## TO DO:
Using the data beneath this instruction, retype only the lines from the one that contains "enzyme: cucurbitadienol synthase" down to the one that contains "ids: MetaCyc RXN-12844; BRENDA BR49853", both included, exactly as they appear.

(RECORD EXCERPTS)

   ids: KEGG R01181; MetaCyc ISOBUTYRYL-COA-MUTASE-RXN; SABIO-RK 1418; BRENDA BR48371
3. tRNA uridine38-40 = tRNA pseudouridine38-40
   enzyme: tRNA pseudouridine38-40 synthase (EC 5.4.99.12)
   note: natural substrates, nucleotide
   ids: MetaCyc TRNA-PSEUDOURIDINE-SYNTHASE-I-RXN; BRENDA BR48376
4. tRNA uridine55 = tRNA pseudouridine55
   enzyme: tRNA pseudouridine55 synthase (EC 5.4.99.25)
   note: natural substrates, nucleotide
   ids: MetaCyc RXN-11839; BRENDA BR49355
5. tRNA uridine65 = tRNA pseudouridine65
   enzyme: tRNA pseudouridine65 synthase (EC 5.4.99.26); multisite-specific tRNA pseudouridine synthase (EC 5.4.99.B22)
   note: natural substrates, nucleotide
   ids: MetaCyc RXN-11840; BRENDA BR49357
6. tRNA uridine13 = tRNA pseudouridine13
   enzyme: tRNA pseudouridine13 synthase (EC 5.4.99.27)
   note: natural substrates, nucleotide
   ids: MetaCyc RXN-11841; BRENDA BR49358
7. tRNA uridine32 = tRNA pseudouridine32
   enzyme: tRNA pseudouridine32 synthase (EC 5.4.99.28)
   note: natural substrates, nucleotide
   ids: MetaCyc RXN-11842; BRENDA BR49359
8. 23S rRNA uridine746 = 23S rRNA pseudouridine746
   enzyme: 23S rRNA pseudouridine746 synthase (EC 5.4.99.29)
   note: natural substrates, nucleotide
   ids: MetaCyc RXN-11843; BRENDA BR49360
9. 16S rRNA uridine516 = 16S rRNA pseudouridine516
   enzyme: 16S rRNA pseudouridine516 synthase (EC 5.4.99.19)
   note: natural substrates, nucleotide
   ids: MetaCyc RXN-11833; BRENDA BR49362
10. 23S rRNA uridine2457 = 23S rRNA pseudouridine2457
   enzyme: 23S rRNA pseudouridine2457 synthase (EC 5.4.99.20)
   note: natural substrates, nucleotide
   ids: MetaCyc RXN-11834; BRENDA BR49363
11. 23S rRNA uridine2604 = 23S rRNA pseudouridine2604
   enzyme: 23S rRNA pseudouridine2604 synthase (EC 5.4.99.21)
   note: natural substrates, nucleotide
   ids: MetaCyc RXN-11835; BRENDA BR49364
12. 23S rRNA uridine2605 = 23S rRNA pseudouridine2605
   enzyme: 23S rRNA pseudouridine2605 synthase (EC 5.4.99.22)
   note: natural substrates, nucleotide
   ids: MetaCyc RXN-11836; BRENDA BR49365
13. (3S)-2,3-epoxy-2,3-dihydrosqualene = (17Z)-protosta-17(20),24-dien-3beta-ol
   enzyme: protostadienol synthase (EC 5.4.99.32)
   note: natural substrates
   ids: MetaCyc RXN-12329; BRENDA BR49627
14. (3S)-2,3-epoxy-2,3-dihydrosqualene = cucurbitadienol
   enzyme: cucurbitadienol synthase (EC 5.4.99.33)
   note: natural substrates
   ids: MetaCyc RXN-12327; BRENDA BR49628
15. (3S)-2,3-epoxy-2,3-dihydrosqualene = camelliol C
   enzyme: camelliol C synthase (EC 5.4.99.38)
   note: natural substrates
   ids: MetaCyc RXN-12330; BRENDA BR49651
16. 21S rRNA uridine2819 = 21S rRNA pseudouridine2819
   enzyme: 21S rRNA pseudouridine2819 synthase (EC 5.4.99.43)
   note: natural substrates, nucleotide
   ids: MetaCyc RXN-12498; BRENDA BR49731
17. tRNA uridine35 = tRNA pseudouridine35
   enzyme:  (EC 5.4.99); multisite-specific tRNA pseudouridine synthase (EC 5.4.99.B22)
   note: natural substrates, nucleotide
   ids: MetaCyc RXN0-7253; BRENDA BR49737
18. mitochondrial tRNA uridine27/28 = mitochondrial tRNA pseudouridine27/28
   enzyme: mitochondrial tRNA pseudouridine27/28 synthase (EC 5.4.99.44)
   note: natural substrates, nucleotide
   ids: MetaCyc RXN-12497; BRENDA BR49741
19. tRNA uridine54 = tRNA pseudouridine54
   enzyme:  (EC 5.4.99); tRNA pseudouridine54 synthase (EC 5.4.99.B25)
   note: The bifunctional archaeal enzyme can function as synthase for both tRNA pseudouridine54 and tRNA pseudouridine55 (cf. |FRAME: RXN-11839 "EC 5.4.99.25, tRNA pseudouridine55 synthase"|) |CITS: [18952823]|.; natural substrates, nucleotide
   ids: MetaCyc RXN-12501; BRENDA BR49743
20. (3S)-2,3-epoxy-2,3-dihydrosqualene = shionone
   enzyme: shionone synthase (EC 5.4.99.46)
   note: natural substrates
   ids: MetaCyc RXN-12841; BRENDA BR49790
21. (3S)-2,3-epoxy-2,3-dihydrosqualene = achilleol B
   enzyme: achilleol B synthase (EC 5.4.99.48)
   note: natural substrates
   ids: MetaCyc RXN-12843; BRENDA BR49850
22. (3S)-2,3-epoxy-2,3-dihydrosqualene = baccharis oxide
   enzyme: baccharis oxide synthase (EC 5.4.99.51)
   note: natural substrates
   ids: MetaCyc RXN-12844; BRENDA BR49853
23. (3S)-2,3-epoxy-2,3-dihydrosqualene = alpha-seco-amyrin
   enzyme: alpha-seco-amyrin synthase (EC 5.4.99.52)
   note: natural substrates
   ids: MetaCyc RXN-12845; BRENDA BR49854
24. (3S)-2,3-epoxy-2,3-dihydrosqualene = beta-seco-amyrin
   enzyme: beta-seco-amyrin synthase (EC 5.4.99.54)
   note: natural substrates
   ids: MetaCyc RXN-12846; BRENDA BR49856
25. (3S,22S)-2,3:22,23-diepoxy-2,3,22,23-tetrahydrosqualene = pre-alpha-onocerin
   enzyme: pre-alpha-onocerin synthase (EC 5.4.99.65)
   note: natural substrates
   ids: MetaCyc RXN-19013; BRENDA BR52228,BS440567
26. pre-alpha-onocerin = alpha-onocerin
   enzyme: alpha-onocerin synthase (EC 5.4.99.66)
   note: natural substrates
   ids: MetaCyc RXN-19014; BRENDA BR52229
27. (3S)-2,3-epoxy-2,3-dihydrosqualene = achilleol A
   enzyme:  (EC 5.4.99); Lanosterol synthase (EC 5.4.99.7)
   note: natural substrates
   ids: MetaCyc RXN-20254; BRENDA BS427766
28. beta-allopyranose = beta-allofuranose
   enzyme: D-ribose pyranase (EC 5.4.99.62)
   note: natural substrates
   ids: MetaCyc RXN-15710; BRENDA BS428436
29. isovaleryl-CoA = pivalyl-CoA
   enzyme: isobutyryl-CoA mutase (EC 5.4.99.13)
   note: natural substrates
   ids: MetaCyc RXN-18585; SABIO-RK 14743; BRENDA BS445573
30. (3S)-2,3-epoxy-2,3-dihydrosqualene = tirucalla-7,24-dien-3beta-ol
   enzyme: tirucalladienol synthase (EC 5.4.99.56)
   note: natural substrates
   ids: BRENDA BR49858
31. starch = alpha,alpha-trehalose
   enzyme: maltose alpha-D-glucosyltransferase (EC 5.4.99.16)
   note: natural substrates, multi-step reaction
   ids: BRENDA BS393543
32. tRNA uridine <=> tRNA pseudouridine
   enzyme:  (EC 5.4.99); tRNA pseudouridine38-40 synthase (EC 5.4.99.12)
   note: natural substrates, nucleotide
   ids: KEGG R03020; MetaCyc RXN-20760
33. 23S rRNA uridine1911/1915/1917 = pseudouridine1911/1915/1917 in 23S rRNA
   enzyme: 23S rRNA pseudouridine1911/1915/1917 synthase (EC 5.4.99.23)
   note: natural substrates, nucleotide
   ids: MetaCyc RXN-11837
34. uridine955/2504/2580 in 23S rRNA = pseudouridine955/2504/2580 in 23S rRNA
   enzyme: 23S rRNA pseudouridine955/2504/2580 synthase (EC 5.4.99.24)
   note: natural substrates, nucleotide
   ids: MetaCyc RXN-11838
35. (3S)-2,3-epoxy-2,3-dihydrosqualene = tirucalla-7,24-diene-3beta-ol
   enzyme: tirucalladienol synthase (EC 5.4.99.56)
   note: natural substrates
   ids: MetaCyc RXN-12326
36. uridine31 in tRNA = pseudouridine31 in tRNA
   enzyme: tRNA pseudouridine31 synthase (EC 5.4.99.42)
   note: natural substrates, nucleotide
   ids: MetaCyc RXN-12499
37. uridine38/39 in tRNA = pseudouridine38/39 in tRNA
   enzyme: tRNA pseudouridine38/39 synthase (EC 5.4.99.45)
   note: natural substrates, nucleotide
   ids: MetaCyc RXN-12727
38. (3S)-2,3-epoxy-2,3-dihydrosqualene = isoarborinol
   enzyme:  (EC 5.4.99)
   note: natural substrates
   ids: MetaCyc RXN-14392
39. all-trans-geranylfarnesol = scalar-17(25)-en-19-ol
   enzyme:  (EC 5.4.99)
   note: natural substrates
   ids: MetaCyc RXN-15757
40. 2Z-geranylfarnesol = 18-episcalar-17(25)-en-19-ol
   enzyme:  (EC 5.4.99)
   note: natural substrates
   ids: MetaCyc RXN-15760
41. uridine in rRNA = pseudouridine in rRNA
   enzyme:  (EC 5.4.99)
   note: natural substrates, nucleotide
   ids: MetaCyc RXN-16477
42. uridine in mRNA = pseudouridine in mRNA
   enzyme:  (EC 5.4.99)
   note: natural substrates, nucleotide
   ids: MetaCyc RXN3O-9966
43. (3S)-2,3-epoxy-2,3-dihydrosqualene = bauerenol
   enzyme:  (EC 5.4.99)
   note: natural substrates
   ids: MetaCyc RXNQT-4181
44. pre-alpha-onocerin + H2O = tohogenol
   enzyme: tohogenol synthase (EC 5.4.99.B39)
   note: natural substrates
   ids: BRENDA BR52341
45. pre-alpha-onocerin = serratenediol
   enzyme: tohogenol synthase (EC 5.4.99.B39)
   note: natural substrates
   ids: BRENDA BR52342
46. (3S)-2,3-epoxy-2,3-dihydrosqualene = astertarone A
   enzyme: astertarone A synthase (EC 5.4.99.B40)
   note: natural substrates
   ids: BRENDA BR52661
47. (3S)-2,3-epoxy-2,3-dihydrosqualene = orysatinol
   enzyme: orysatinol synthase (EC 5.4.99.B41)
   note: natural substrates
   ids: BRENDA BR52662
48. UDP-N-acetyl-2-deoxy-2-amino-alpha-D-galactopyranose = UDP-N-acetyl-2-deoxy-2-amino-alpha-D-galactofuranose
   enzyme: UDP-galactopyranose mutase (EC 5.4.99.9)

(End RECORD EXCERPTS)

## EXERCISE OUTPUT:
   enzyme: cucurbitadienol synthase (EC 5.4.99.33)
   note: natural substrates
   ids: MetaCyc RXN-12327; BRENDA BR49628
15. (3S)-2,3-epoxy-2,3-dihydrosqualene = camelliol C
   enzyme: camelliol C synthase (EC 5.4.99.38)
   note: natural substrates
   ids: MetaCyc RXN-12330; BRENDA BR49651
16. 21S rRNA uridine2819 = 21S rRNA pseudouridine2819
   enzyme: 21S rRNA pseudouridine2819 synthase (EC 5.4.99.43)
   note: natural substrates, nucleotide
   ids: MetaCyc RXN-12498; BRENDA BR49731
17. tRNA uridine35 = tRNA pseudouridine35
   enzyme:  (EC 5.4.99); multisite-specific tRNA pseudouridine synthase (EC 5.4.99.B22)
   note: natural substrates, nucleotide
   ids: MetaCyc RXN0-7253; BRENDA BR49737
18. mitochondrial tRNA uridine27/28 = mitochondrial tRNA pseudouridine27/28
   enzyme: mitochondrial tRNA pseudouridine27/28 synthase (EC 5.4.99.44)
   note: natural substrates, nucleotide
   ids: MetaCyc RXN-12497; BRENDA BR49741
19. tRNA uridine54 = tRNA pseudouridine54
   enzyme:  (EC 5.4.99); tRNA pseudouridine54 synthase (EC 5.4.99.B25)
   note: The bifunctional archaeal enzyme can function as synthase for both tRNA pseudouridine54 and tRNA pseudouridine55 (cf. |FRAME: RXN-11839 "EC 5.4.99.25, tRNA pseudouridine55 synthase"|) |CITS: [18952823]|.; natural substrates, nucleotide
   ids: MetaCyc RXN-12501; BRENDA BR49743
20. (3S)-2,3-epoxy-2,3-dihydrosqualene = shionone
   enzyme: shionone synthase (EC 5.4.99.46)
   note: natural substrates
   ids: MetaCyc RXN-12841; BRENDA BR49790
21. (3S)-2,3-epoxy-2,3-dihydrosqualene = achilleol B
   enzyme: achilleol B synthase (EC 5.4.99.48)
   note: natural substrates
   ids: MetaCyc RXN-12843; BRENDA BR49850
22. (3S)-2,3-epoxy-2,3-dihydrosqualene = baccharis oxide
   enzyme: baccharis oxide synthase (EC 5.4.99.51)
   note: natural substrates
   ids: MetaCyc RXN-12844; BRENDA BR49853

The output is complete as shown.